Exercise aim: Going down the data below, set down exactly the line with "- BMPR2 (bone" and each line after it through the line with "- FSTL1 (follistatin like 1)"; no other lines.

Data in this exercise:
Organism: Mus musculus
Source: Gene Ontology annotations
Aspect: cellular component
Evidence codes: ISO sequence orthology

Genes annotated directly (1):
- Ighm: part of, ISO

GO term: hexameric IgM immunoglobulin complex
A circulating form of IgM consisting of a hexamer of IgM core units with a single J chain polypeptide.
Identifier: GO:0071757
Synonyms: hexameric IgM antibody
Parent terms: is a IgM immunoglobulin complex, circulating
microRNA: gga-miR-7450-3p
Species: Gallus gallus
Database: miRDB v6.0
Method: targets predicted by MirTarget, scored from 50 to 100; a score above 80 is most likely real

Predicted targets, score 80 to 90 (3):
CFTR, EIF1AX, LRIG1

Predicted targets, score 90 to 100 (1):
- NSRP1 (nuclear speckle splicing regulatory protein 1)

Transcript models since retired from RefSeq, score 80 or more (1):
- XM_015302302
serotonin receptor signaling pathway
Drosophila melanogaster, Gene Ontology annotations

The series of molecular signals generated as a consequence of a serotonin receptor binding to one of its physiological ligands.

Identifier: GO:0007210
Synonyms: serotonin receptor signalling pathway
Parent terms: is a signal transduction; part of cellular response to dopamine
Child terms with annotated genes: adenylate cyclase-activating serotonin receptor signaling pathway (1)
Aspect: biological process
Evidence codes: IBA biological aspect of ancestor; IDA direct assay; IEA electronic annotation; IMP mutant phenotype; ISS sequence or structural similarity; TAS traceable author statement

Genes annotated directly (5):
- 5-HT1A (5-hydroxytryptamine (serotonin) receptor 1A): involved in, IDA PMID:23817146; IEA; ISS PMID:10908591
- 5-HT7 (5-hydroxytryptamine (serotonin) receptor 7): involved in, IDA PMID:23817146; ISS PMID:10908591
- 5-HT1B (5-hydroxytryptamine (serotonin) receptor 1B): involved in, IDA PMID:23817146; IEA; ISS PMID:10908591
- 5-HT2B (5-hydroxytryptamine (serotonin) receptor 2B): involved in, IDA PMID:23817146; IBA
- 5-HT2A (5-hydroxytryptamine (serotonin) receptor 2A): involved in, TAS PMID:11282322; IDA PMID:23817146; IMP PMID:23817146; IBA; 1 more
Organism: Mus musculus (genes given as human orthologs)
Source: Harmonizome dataset MPO Gene-Phenotype Associations
Set type: phenotype
Association: gene-phenotype associations from phenotyping studies of knockout mice
Measurement: association by various assays depending on phenotype

Genes (78):
- ACE (angiotensin I converting enzyme)
- ADAMTS1 (ADAM metallopeptidase with thrombospondin type 1 motif 1)
- AGA (aspartylglucosaminidase)
- AGT (angiotensinogen)
- AGTR2 (angiotensin II receptor type 2)
- APRT (adenine phosphoribosyltransferase)
- AQP2 (aquaporin 2)
- ATP6V0A4 (ATPase H+ transporting V0 subunit a4)
- AVPR2 (arginine vasopressin receptor 2)
- BMP4 (bone morphogenetic protein 4)
- BMP5 (bone morphogenetic protein 5)
- BMPR2 (bone morphogenetic protein receptor type 2)
- BSND (barttin CLCNK type accessory subunit beta)
- CCDC39 (coiled-coil domain 39 molecular ruler complex subunit)
- CHRM3 (cholinergic receptor muscarinic 3)
- CHRNA3 (cholinergic receptor nicotinic alpha 3 subunit)
- CLDN4 (claudin 4)
- CLEC6A (C-type lectin domain containing 6A)
- CNTRL (centriolin)
- CRIM1 (cysteine rich transmembrane BMP regulator 1)
- CXCR4 (C-X-C motif chemokine receptor 4)
- DACT1 (dishevelled binding antagonist of beta catenin 1)
- DCN (decorin)
- DLG1 (discs large MAGUK scaffold protein 1)
- DNAH11 (dynein axonemal heavy chain 11)
- DNAH5 (dynein axonemal heavy chain 5)
- DNM2 (dynamin 2)
- DYM (dymeclin)
- FAIM2 (Fas apoptotic inhibitory molecule 2)
- FOXC1 (forkhead box C1)
- FOXD2 (forkhead box D2)
- FSTL1 (follistatin like 1)
- GATA2 (GATA binding protein 2)
- GNE (glucosamine (UDP-N-acetyl)-2-epimerase/N-acetylmannosamine kinase)
- GPC3 (glypican 3)
- HIVEP3 (HIVEP zinc finger 3)
- HOXA13 (homeobox A13)
- HSPA4L (heat shock protein family A (Hsp70) member 4 like)
- HTR3A (5-hydroxytryptamine receptor 3A)
- ID2 (inhibitor of DNA binding 2)
- IMPA2 (inositol monophosphatase 2)
- INS (insulin)
- KCNJ1 (potassium inwardly rectifying channel subfamily J member 1)
- LAMC1 (laminin subunit gamma 1)
- LGMN (legumain)
- LRP2 (LDL receptor related protein 2)
- LZTS2 (leucine zipper tumor suppressor 2)
- MET (MET proto-oncogene, receptor tyrosine kinase)
- MYH11 (myosin heavy chain 11)
- NDST1 (N-deacetylase and N-sulfotransferase 1)
- NEDD4L (NEDD4 like E3 ubiquitin protein ligase)
- NEU1 (neuraminidase 1)
- NFIA (nuclear factor I A)
- PAX2 (paired box 2)
- PDGFRA (platelet derived growth factor receptor alpha)
- PORCN (porcupine O-acyltransferase)
- PSAP (prosaposin)
- REN (renin)
- RET (ret proto-oncogene)
- ROBO1 (roundabout guidance receptor 1)
- SCARB2 (scavenger receptor class B member 2)
- SESTD1 (SEC14 and spectrin domain containing 1)
- SGSH (N-sulfoglucosamine sulfohydrolase)
- SLC12A1 (solute carrier family 12 member 1)
- SLC2A9 (solute carrier family 2 member 9)
- SLC7A9 (solute carrier family 7 member 9)
- SPTB (spectrin beta, erythrocytic)
- TGFB2 (transforming growth factor beta 2)
- TIMP3 (TIMP metallopeptidase inhibitor 3)
- TSHZ3 (teashirt zinc finger homeobox 3)
- UMOD (uromodulin)
- UOX (urate oxidase (pseudogene))
- UPK2 (uroplakin 2)
- UPK3A (uroplakin 3A)
- VAMP8 (vesicle associated membrane protein 8)
- WWTR1 (WW domain containing transcription regulator 1)
- XYLT2 (xylosyltransferase 2)
- ZBTB14 (zinc finger and BTB domain containing 14)

Gene list: hydronephrosis
Link: http://www.informatics.jax.org/searches/Phat.cgi?id=MP:0000519
Compound: INTERFERON ALFA-N1
Species: Homo sapiens
Database: DGIdb

Targets (4):
- IFNAR1 (interferon alpha and beta receptor subunit 1): TEND, TdgClinicalTrial
- IFNAR2 (interferon alpha and beta receptor subunit 2): TEND, TTD, TdgClinicalTrial
- IFNL3 (interferon lambda 3): PharmGKB
- IFNL4 (interferon lambda 4 (gene/pseudogene)): PharmGKB
Organism: Homo sapiens
Source: Harmonizome
curated annotations of genes with biological processes

## growth plate cartilage development
The process whose specific outcome is the progression of the cartilage that will provide a scaffold for mineralization of endochondral bones as they elongate or grow. (Gene Ontology, GO_0003417)
Genes: NPPC

## regulation of natural killer cell degranulation
Any process that modulates the frequency, rate, or extent of natural killer cell degranulation. (Gene Ontology, GO_0043321)
Genes: AP1G1, CD160, HLA-F, KLRC2, LAMP1

## regulation of t-circle formation
Genes: ERCC1, RTEL1, SLX1A, SLX4, TERF2, XRCC5

## galactolipid catabolic process
The chemical reactions and pathways resulting in the breakdown of galactolipids, any glycolipid containing one of more residues of galactose and/or N-acetylgalactosamine. (Gene Ontology, GO_0019376)
Genes: GALC, GBA3, PNLIPRP2

## interleukin-11-mediated signaling pathway
A series of molecular signals initiated by the binding of interleukin-11 to a receptor on the surface of a cell, and ending with regulation of a downstream cellular process, e.g. transcription. (Gene Ontology, GO_0038154)
Genes: IL11, IL11RA, IL6ST, JAK1, STAT3

## response to mycotoxin
Any process that results in a change in state or activity of a cell or an organism (in terms of movement, secretion, enzyme production, gene expression, etc.) as a result of a mycotoxin stimulus. A mycotoxin is a toxic chemical substance produced by fungi. (Gene Ontology, GO_0010046)
Genes: CERS1

## dolichyl diphosphate biosynthetic process
The chemical reactions and pathways resulting in the formation of dolichyl diphosphate, a diphosphorylated dolichol derivative. (Gene Ontology, GO_0006489)
Genes: DHDDS, DOLK, DOLPP1, NUS1, SRD5A3

## lysophospholipid transport
The directed movement of phospholipids into, out of or within a cell, or between cells, by means of some agent such as a transporter or pore. A lysophospholipid is a phospholipid that lacks one of its fatty acyl chains; it is an intermediate formed during digestion of dietary and biliary phospholipids. (Gene Ontology, GO_0051977)
Genes: MFSD2A, PLA2G10, SPNS1

## response to trichostatin A
Any process that results in a change in state or activity of a cell or an organism (in terms of movement, secretion, enzyme production, gene expression, etc.) as a result of a trichostatin A stimulus. (Gene Ontology, GO_0035983)
Genes: MEF2C

## mitophagy by internal vacuole formation
Genes: SPATA18

## ductus arteriosus closure
The morphogenesis process in which the ductus arteriosus changes to no longer permit blood flow after birth. The ductus arteriosus is the shunt between the aorta and the pulmonary artery which allows blood to bypass the fetus' lungs. (Gene Ontology, GO_0097070)
Genes: FOXF1, HPGD, STRA6, TFAP2B

## meiotic strand invasion
Genes: PSMC3IP

## response to bleomycin
Genes: DDX11, TIMELESS

## elastin biosynthetic process
The chemical reactions and pathways resulting in the formation of elastin, a fibrous glycoprotein found in elastic tissues such as the walls of arteries. (Gene Ontology, GO_0051542)
Genes: ATP7A

## regulation of GABA-A receptor activity
Genes: SHISA7

## ammonium import across plasma membrane
Genes: AQP8

## otic vesicle development
The process whose specific outcome is the progression of the otic vesicle over time, from its formation to the mature structure. The otic vesicle is a transient embryonic structure formed during development of the vertebrate inner ear. (Gene Ontology, GO_0071599)
Genes: AHI1, PAX8

## positive regulation of catecholamine metabolic process
Any process that activates or increases the frequency, rate or extent of the chemical reactions and pathways involving catecholamine. (Gene Ontology, GO_0045915)
Genes: HPRT1

## enucleate erythrocyte differentiation
The process in which a myeloid precursor cell acquires specialized features of an erythrocyte without a nucleus. An example of this process is found in Mus musculus. (Gene Ontology, GO_0043353)
Genes: CEBPG, ID2, TSPO2

## indole-containing compound biosynthetic process
The chemical reactions and pathways resulting in the formation of compounds that contain an indole (2,3-benzopyrrole) skeleton. (Gene Ontology, GO_0042435)
Genes: AANAT, ASMT, DDC, TPH1

## D-serine metabolic process
The chemical reactions and pathways involving D-serine, the D-enantiomer of serine, i.e. (2R)-2-amino-3-hydroxypropanoic acid. (Gene Ontology, GO_0070178)
Genes: DAO, SRR

## nuclear migration along microtubule
Genes: TMEM201

## regulation of homocysteine metabolic process
Any process that modulates the frequency, rate or extent of the chemical reactions and pathways involving homocysteine, the amino acid alpha-amino-gamma-mercaptobutanoic acid. (Gene Ontology, GO_0050666)
Genes: BHMT

## negative regulation of catecholamine metabolic process
Any process that stops, prevents, or reduces the frequency, rate or extent of the chemical reactions and pathways involving catecholamine. (Gene Ontology, GO_0045914)
Genes: ITGAM, ITGB2, NT5DC2

## dADP metabolic process
The chemical reactions and pathways involving dADP, deoxyadenosine diphosphate (2'-deoxyadenosine 5'-diphosphate). (Gene Ontology, GO_0046056)
Genes: AK5, NUDT18

## positive regulation of central tolerance induction
Any process that activates or increases the frequency, rate, or extent of central tolerance induction. (Gene Ontology, GO_0002648)
Genes: FOXJ1

## regulation of phagosome maturation
Genes: CLN3, PLA2G5, SYT12

## interleukin-17A-mediated signaling pathway
Genes: IL17F, IL17RA, IL17RC, MAP3K7, TRAF3IP2, TRAF6

## response to interleukin-9
Any process that results in a change in state or activity of a cell or an organism (in terms of movement, secretion, enzyme production, gene expression, etc.) as a result of an interleukin-9 stimulus. (Gene Ontology, GO_0071104)
Genes: CITED1, JAK3

## sensory perception of cold stimulus
Genes: GRIK5


Collection: GO Biological Process Annotations 2025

Output below:
- BMPR2 (bone morphogenetic protein receptor type 2)
- BSND (barttin CLCNK type accessory subunit beta)
- CCDC39 (coiled-coil domain 39 molecular ruler complex subunit)
- CHRM3 (cholinergic receptor muscarinic 3)
- CHRNA3 (cholinergic receptor nicotinic alpha 3 subunit)
- CLDN4 (claudin 4)
- CLEC6A (C-type lectin domain containing 6A)
- CNTRL (centriolin)
- CRIM1 (cysteine rich transmembrane BMP regulator 1)
- CXCR4 (C-X-C motif chemokine receptor 4)
- DACT1 (dishevelled binding antagonist of beta catenin 1)
- DCN (decorin)
- DLG1 (discs large MAGUK scaffold protein 1)
- DNAH11 (dynein axonemal heavy chain 11)
- DNAH5 (dynein axonemal heavy chain 5)
- DNM2 (dynamin 2)
- DYM (dymeclin)
- FAIM2 (Fas apoptotic inhibitory molecule 2)
- FOXC1 (forkhead box C1)
- FOXD2 (forkhead box D2)
- FSTL1 (follistatin like 1)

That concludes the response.